From American / Palestinian poet Naomi Shihab Nye.

Kindness

Before you know what kindness really is
you must lose things,
feel the future dissolve in a moment
like salt in a weakened broth.
What you held in your hand,
what you counted and carefully saved,
all this must go so you know
how desolate the landscape can be
between the regions of kindness.
How you ride and ride
thinking the bus will never stop,
the passengers eating maize and chicken
will stare out the window forever.

Before you learn the tender gravity of kindness,
you must travel where the Indian in a white poncho
lies dead by the side of the road.
You must see how this could be you,
how he too was someone
who journeyed through the night with plans
and the simple breath that kept him alive.

Before you know kindness as the deepest thing inside,
you must know sorrow as the other deepest thing.
You must wake up with sorrow.
You must speak to it till your voice
catches the thread of all sorrows
and you see the size of the cloth.

Then it is only kindness that makes any sense anymore,
only kindness that ties your shoes
and send you out in the day to mail letters and
purchase bread,
only kindness that raises its head
from the crowd of the world to say
It is I you have been looking for,
and then goes with you everywhere
like a shadow or a friend.

Excerpt from:  What I must tell myself

Watching the geese
Go south I find
That
Even in silence
And even in stillness
And even in my home
Alone
Without a thought
Or a movement
I am part
Of a great migration
That will take me to another place.

And though all the things I love
May pass away and
The great family of things and people
I have made around me
Will see me go,
I feel them living in me
Like a great gathering
Ready to reach a greater home.

When one thing dies all things
Die together, and must live again
In a different way,
When one thing
Is missing everything is missing,
And must be found again
In a new whole
And everything wants to go home
And the geese travelling south
Are like the shadow of my breath
Flying into the darkness
On great heart-beats
To an unknown land where I belong.

This morning they have
Found me,
Full of faith,
Like a blind child,
Nestled in their feathers,
Following the great coast of the wind
To a home I cannot see. 

-- David Whyte

A harvesting of poems from the book "Teaching With Fire".  Teachers select their favourite poems and tell why.

Attachments:

...........

I'm preparing for a small convening this week and searching for a poem to use as a start-point. Sparked my curiosity - what are the favourite poems or quotes you use as start-points or after check-outs?
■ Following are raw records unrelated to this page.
One subsystem of AGORA2 Salmonella enterica subsp enterica serovar Enteritidis str 2010K 0669, a genome-scale metabolic model of Salmonella enterica subsp enterica serovar Enteritidis str 2010K 0669, version 2.01: 10 reactions and 17 genes.

- L-alanine <=> D-alanine in the cytosol. Alanine Racemase (EC 5.1.1.1), encoded by 1182757.3.167.peg or 1182757.3.2376.peg.
- 2 D-alanine + ATP => ADP + D-Alanyl-D-alanine + proton + hydrogenphosphate in the cytosol. D-alanine--D-alanine ligase (EC 6.3.2.4), no gene assigned.
- D-alanine + Flavin adenine dinucleotide oxidized + Water => Flavin adenine dinucleotide reduced + Ammonium + Pyruvate in the cytosol. D-Amino acid dehydrogenase (EC 1.4.99.1), encoded by YQY_RS0100830.
- N(omega)-(L-Arginino)succinate <=> L-arginine + Fumarate in the cytosol. Argininosuccinate Lyase (EC 4.3.2.1), encoded by 1182757.3.1194_25.peg or 1182757.3.3803_26.peg.
- L-aspartate + ATP + L-citrulline => AMP + N(omega)-(L-Arginino)succinate + proton + Diphosphate in the cytosol. Argininosuccinate Synthase (EC 6.3.4.5), encoded by 1182757.3.3735_23.peg.
- L-aspartate + ATP + L-glutamine + Water => AMP + L-asparagine + L-glutamate + proton + Diphosphate in the cytosol. Asparagine Synthase (Glutamine-Hydrolysing) (EC 6.3.5.4), encoded by 1182757.3.1383_11.peg.
- L-asparagine + Water => L-aspartate + Ammonium in the cytosol. L-Asparagine Amidohydrolase / Cyanoamino Acid Metabolism / Nitrogen Metabolism Ec:3.5.1.1 Ec:3.5.1.38, encoded by 1182757.3.1117_16.peg or 1182757.3.2002_15.peg or 1182757.3.2857_15.peg.
- L-aspartate + ATP + Ammonium => AMP + L-asparagine + proton + Diphosphate in the cytosol. asparagine synthetase (EC 6.3.1.1), encoded by 1182757.3.4511.peg.
- L-aspartate => Fumarate + Ammonium in the cytosol. L-aspartase (EC 4.3.1.1), encoded by YQY_RS0111330.
- 2-Oxoglutarate + L-aspartate <=> L-glutamate + Oxaloacetate in the cytosol. Aspartate Transaminase (EC 2.6.1.1), encoded by 1182757.3.3822.peg or 1182757.3.3970.peg or 1182757.3.525.peg or 1182757.3.803.peg or 1182757.3.847.peg.

Subsystem: Alanine and aspartate metabolism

Would love to discover them and add to the harvest on the ning (http://artofhosting.ning.com/forum/topics/great-and-inspiring-poems...

With gratitude,
Amanda
--------------
There are tons of books, but this site has the classics…
Chris
----------------
Hi Amanda.
With awareness that the moment has passed for you, there are two books I use often.
Both are compilations that have the poem, and, the reason why the person who contributed it, did so.
Enjoy peeking around in these. Lots of favorites there for me.
Tenneson

Another little poem shared on the web that I cam across today:

If a sadness 

Rises in front of you,
Larger than any you have ever seen;
If an anxiety, like light and cloud shadows,
Moves over your hands and everything you do.
You must realize that something is happening to you,
That life has not forgotten you,
That it holds you in his hand And will not let you fall.
~ Rilke

Another lovely one:

Wild Geese

by Mary Oliver

You do not have to be good.
You do not have to walk on your knees
for a hundred miles through the desert, repenting.
You only have to let the soft animal of your body
love what it loves.
Tell me about despair, yours, and I will tell you mine.
Meanwhile the world goes on.
Meanwhile the sun and the clear pebbles of the rain
are moving across the landscapes,
over the prairies and the deep trees,
the mountains and the rivers.
Meanwhile the wild geese, high in the clean blue air,
are heading home again.
Whoever you are, no matter how lonely,
the world offers itself to your imagination,
calls to you like the wild geese, harsh and exciting–
over and over announcing your place
in the family of things.

Shared on the email list February 2013

AND – here is the poem offered with sarah's permission so you can all see and feel  its full beauty – the web link is at the end

If I Stood There, Could I Stand the Standing?

 

May I pray at the Step

On which you stood for Aeons?

For Ages

For Moments

For all Time

 

If I stood there,

Could I stand the Standing?

What would I see?

What would I believe

And know?

 

To throw forward

A lifeline from the Future

To the Culture

That awaits

The turning of the Tides

 

Would I have the Courage

To name

What is flowing

From the depths

Of the Centre,

 

From the Belly of it All

That flows

In formations

To seed and breathe

New Life?

 

The seeds that ripen

Amongst the grass

And are threshed

In time

When all is seemingly lost

 

And yet

This is the Birthing

Of the New

The true flow

Rising unabated

 

Translated Into the Soul-Fullness

Of the actors

The benefactors

That pass on

 

The Passion

That is

No longer theirs

But theirs

To share

 

Release the Winged Ones © 2013

Sarah Whiteley

http://www.conscious-evolution.net/author/books

Cross-posting this thread on the ning that also contains some great poems:

http://artofhosting.ning.com/forum/topics/great-and-inspiring-poems...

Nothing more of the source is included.